Theresa Kaminski's Angels of the Underground tells the story of four American women who were part of this little-known resistance movement: Gladys Savary, Claire Phillips, Yay Panlilio, and Peggy Utinsky - all incredibly adept at skirting occupation authorities to support the Allied war effort. The nature of their clandestine work meant that the truth behind their dangerous activities had to be obscured as long as the Japanese occupied the Philippines. If caught, they would be imprisoned, tortured, and executed. Throughout the Pacific War, these four women remained hidden behind a veil of deceit and subterfuge
An impressive work of scholarship grounded in archival research, FBI documents, and memoirs, Angels of the Underground illuminates the complex political dimensions of the occupied Philippines and its importance to the war effort in the Pacific.
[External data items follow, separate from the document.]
120. 5-Hydroxy-Sulfapyridine-O-Glucuronide diffusion extracellular to periplasm
   5-Hydroxy-Sulfapyridine-O-Glucuronide [extracellular space] <=> 5-Hydroxy-Sulfapyridine-O-Glucuronide [periplasm]

121. Glucuronate transport in via proton symport 5-Hydroxy-Sulfapyridine-O-Glucuronide, periplasmatic
   5-Hydroxy-Sulfapyridine-O-Glucuronide [periplasm] + proton [periplasm] => 5-Hydroxy-Sulfapyridine-O-Glucuronide [cytosol] + proton [cytosol]

122. beta-glucuronidase reaction product export 5-Hydroxy-Sulfapyridine, periplasmatic
   5-Hydroxy-Sulfapyridine [cytosol] => 5-Hydroxy-Sulfapyridine [periplasm]

123. 5-Hydroxy-Sulfapyridine diffusion extracellular to periplasm
   5-Hydroxy-Sulfapyridine [extracellular space] <=> 5-Hydroxy-Sulfapyridine [periplasm]

124. 6-beta-OH-gliclazide-glucuronide diffusion extracellular to periplasm
   6-beta-OH-gliclazide-glucuronide [extracellular space] <=> 6-beta-OH-gliclazide-glucuronide [periplasm]

125. Glucuronate transport in via proton symport 6-beta-OH-gliclazide-glucuronide, periplasmatic
   6-beta-OH-gliclazide-glucuronide [periplasm] + proton [periplasm] => 6-beta-OH-gliclazide-glucuronide [cytosol] + proton [cytosol]

126. beta-glucuronidase reaction product export 6-beta-OH-gliclazide, periplasmatic
   6-beta-OH-gliclazide [cytosol] => 6-beta-OH-gliclazide [periplasm]

127. 6-beta-OH-gliclazide diffusion extracellular to periplasm
   6-beta-OH-gliclazide [extracellular space] <=> 6-beta-OH-gliclazide [periplasm]

128. 6-hydroxy-fluvastatin-glucuronide diffusion extracellular to periplasm
   6-hydroxy-fluvastatin-glucuronide [extracellular space] <=> 6-hydroxy-fluvastatin-glucuronide [periplasm]

129. Glucuronate transport in via proton symport 6-hydroxy-fluvastatin-glucuronide, periplasmatic
   6-hydroxy-fluvastatin-glucuronide [periplasm] + proton [periplasm] => 6-hydroxy-fluvastatin-glucuronide [cytosol] + proton [cytosol]

130. beta-glucuronidase reaction product export 6-hydroxy-fluvastatin, periplasmatic
   6-hydroxy-fluvastatin [cytosol] => 6-hydroxy-fluvastatin [periplasm]

131. 6-hydroxy-fluvastatin diffusion extracellular to periplasm
   6-hydroxy-fluvastatin [extracellular space] <=> 6-hydroxy-fluvastatin [periplasm]

132. 7-Aminoclonazepam diffusion extracellular to periplasm
   7-Aminoclonazepam [extracellular space] <=> 7-Aminoclonazepam [periplasm]

133. 7-beta-OH-gliclazide-glucuronide diffusion extracellular to periplasm
   7-beta-OH-gliclazide-glucuronide [extracellular space] <=> 7-beta-OH-gliclazide-glucuronide [periplasm]

134. Glucuronate transport in via proton symport (in),7-beta-OH-gliclazide-glucuronide, periplasmatic
   7-beta-OH-gliclazide-glucuronide [periplasm] + proton [periplasm] => 7-beta-OH-gliclazide-glucuronide [cytosol] + proton [cytosol]

135. beta-glucuronidase reaction product export,7-beta-OH-gliclazide, periplasmatic
   7-beta-OH-gliclazide [cytosol] => 7-beta-OH-gliclazide [periplasm]

136. 7-beta-OH-gliclazide diffusion extracellular to periplasm
   7-beta-OH-gliclazide [extracellular space] <=> 7-beta-OH-gliclazide [periplasm]

137. 7-Dehydrochenodeoxycholate diffusion extracellular to periplasm
   7-Dehydrochenodeoxycholate [extracellular space] <=> 7-Dehydrochenodeoxycholate [periplasm]

138. 3alpha,12alpha-Dihydroxy-7-oxo-5beta-cholanate diffusion extracellular to periplasm
   3alpha,12alpha-Dihydroxy-7-oxo-5beta-cholanate [extracellular space] <=> 3alpha,12alpha-Dihydroxy-7-oxo-5beta-cholanate [periplasm]

139. Bile acid transport, 7-Dehydrocholate, periplasmatic
   3alpha,12alpha-Dihydroxy-7-oxo-5beta-cholanate [periplasm] + proton [periplasm] <=> 3alpha,12alpha-Dihydroxy-7-oxo-5beta-cholanate [cytosol] + proton [cytosol]

140. 7-hydroxy-Efavirenz Glucuronide diffusion extracellular to periplasm
   7-hydroxy-Efavirenz Glucuronide [extracellular space] <=> 7-hydroxy-Efavirenz Glucuronide [periplasm]

141. Glucuronate transport in via proton symport 7-hydroxy-Efavirenz Glucuronide, periplasmatic
   7-hydroxy-Efavirenz Glucuronide [periplasm] + proton [periplasm] => 7-hydroxy-Efavirenz Glucuronide [cytosol] + proton [cytosol]

142. beta-glucuronidase reaction product export 7-hydroxy-Efavirenz, periplasmatic
   7-hydroxy-Efavirenz [cytosol] => 7-hydroxy-Efavirenz [periplasm]

143. 7-hydroxy-Efavirenz diffusion extracellular to periplasm
   7-hydroxy-Efavirenz [extracellular space] <=> 7-hydroxy-Efavirenz [periplasm]

144. 8,14-Dihydroxyefavirenz Glucuronide diffusion extracellular to periplasm
   8,14-Dihydroxyefavirenz Glucuronide [extracellular space] <=> 8,14-Dihydroxyefavirenz Glucuronide [periplasm]

145. Glucuronate transport in via proton symport 8 14-Dihydroxyefavirenz Glucuronide, periplasmatic
   8,14-Dihydroxyefavirenz Glucuronide [periplasm] + proton [periplasm] => 8,14-Dihydroxyefavirenz Glucuronide [cytosol] + proton [cytosol]

146. beta-glucuronidase reaction product export 8 14-Dihydroxyefavirenz, periplasmatic
   8,14-Dihydroxyefavirenz [cytosol] => 8,14-Dihydroxyefavirenz [periplasm]

147. 8,14-Dihydroxyefavirenz diffusion extracellular to periplasm
   8,14-Dihydroxyefavirenz [extracellular space] <=> 8,14-Dihydroxyefavirenz [periplasm]

148. 8-hydroxy-Efavirenz Glucuronide diffusion extracellular to periplasm
   8-hydroxy-Efavirenz Glucuronide [extracellular space] <=> 8-hydroxy-Efavirenz Glucuronide [periplasm]

149. Glucuronate transport in via proton symport 8-hydroxy-Efavirenz Glucuronide, periplasmatic
   8-hydroxy-Efavirenz Glucuronide [periplasm] + proton [periplasm] => 8-hydroxy-Efavirenz Glucuronide [cytosol] + proton [cytosol]

150. beta-glucuronidase reaction product export 8-hydroxy-Efavirenz, periplasmatic
   8-hydroxy-Efavirenz [cytosol] => 8-hydroxy-Efavirenz [periplasm]

151. 8-hydroxy-Efavirenz diffusion extracellular to periplasm
   8-hydroxy-Efavirenz [extracellular space] <=> 8-hydroxy-Efavirenz [periplasm]

152. N-Acetyl-5-Aminosalicylic Acid permease, periplasmatic
   N-Acetyl-5-Aminosalicylic Acid [cytosol] <=> N-Acetyl-5-Aminosalicylic Acid [periplasm]

153. N-Acetyl-5-Aminosalicylic Acid diffusion extracellular to periplasm
   N-Acetyl-5-Aminosalicylic Acid [extracellular space] <=> N-Acetyl-5-Aminosalicylic Acid [periplasm]

154. acetoacetate diffusion extracellular to periplasm
   Acetoacetate [extracellular space] <=> Acetoacetate [periplasm]

155. Acetoacetate Transport via Proton Symport, periplasmatic
   Acetoacetate [periplasm] + proton [periplasm] <=> Acetoacetate [cytosol] + proton [cytosol]

156. acetaldehyde diffusion extracellular to periplasm
   Acetaldehyde [extracellular space] <=> Acetaldehyde [periplasm]

157. Acetaldehyde Reversible Transport, periplasmatic
   Acetaldehyde [periplasm] <=> Acetaldehyde [cytosol]

158. N-acetyl-D-glucosamine diffusion extracellular to periplasm
   N-acetyl-D-glucosamine [extracellular space] <=> N-acetyl-D-glucosamine [periplasm]

159. N-Acetyl-D-glucosamine transport via PEP:Pyr PTS, periplasmatic
   N-acetyl-D-glucosamine [periplasm] + Phosphoenolpyruvate [cytosol] => N-acetyl-D-glucosamine 6-phosphate(2-) [cytosol] + Pyruvate [cytosol]

160. N-Acetylisoniazid permease, periplasmatic
   N-Acetylisoniazid [cytosol] <=> N-Acetylisoniazid [periplasm]

161. N-Acetylisoniazid diffusion extracellular to periplasm
   N-Acetylisoniazid [extracellular space] <=> N-Acetylisoniazid [periplasm]

162. Acetaminophen glucuronide diffusion extracellular to periplasm
   Acetaminophen glucuronide [extracellular space] <=> Acetaminophen glucuronide [periplasm]

163. Glucuronate transport in via proton symport Acetaminophen glucuronide, periplasmatic
   Acetaminophen glucuronide [periplasm] + proton [periplasm] => Acetaminophen glucuronide [cytosol] + proton [cytosol]

164. Acetaminophen Glucuronide diffusion extracellular to periplasm
   Acetaminophen Glucuronide [extracellular space] <=> Acetaminophen Glucuronide [periplasm]

165. Glucuronate transport in via proton symport Acetaminophen Glucuronide, periplasmatic
   Acetaminophen Glucuronide [periplasm] + proton [periplasm] => Acetaminophen Glucuronide [cytosol] + proton [cytosol]

166. beta-glucuronidase reaction product export Acetaminophen, periplasmatic
   acetaminophen/ paracetamol [cytosol] => acetaminophen/ paracetamol [periplasm]

167. acetaminophen/ paracetamol diffusion extracellular to periplasm
   acetaminophen/ paracetamol [extracellular space] <=> acetaminophen/ paracetamol [periplasm]

168. Acetyl 4-Aminobenzoylglycine Glucuronide diffusion extracellular to periplasm
   Acetyl 4-Aminobenzoylglycine Glucuronide [extracellular space] <=> Acetyl 4-Aminobenzoylglycine Glucuronide [periplasm]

Kaminski's narrative sheds light on the Japanese-occupied city of Manila; the Bataan Death March and subsequent incarceration of American military prisoners in camps O'Donnell and Cabanatuan; and the formation of guerrilla units in the mountains of Luzon.

Angels of the Underground makes a significant contribution to the work on women's wartime experiences. Through the lives of Gladys, Yay, Claire, and Peggy, who never wavered in their belief that it was their duty as patriotic American women to aid the Allied cause, Kaminski highlights how women have always been active participants in war, whether or not they wear a military uniform.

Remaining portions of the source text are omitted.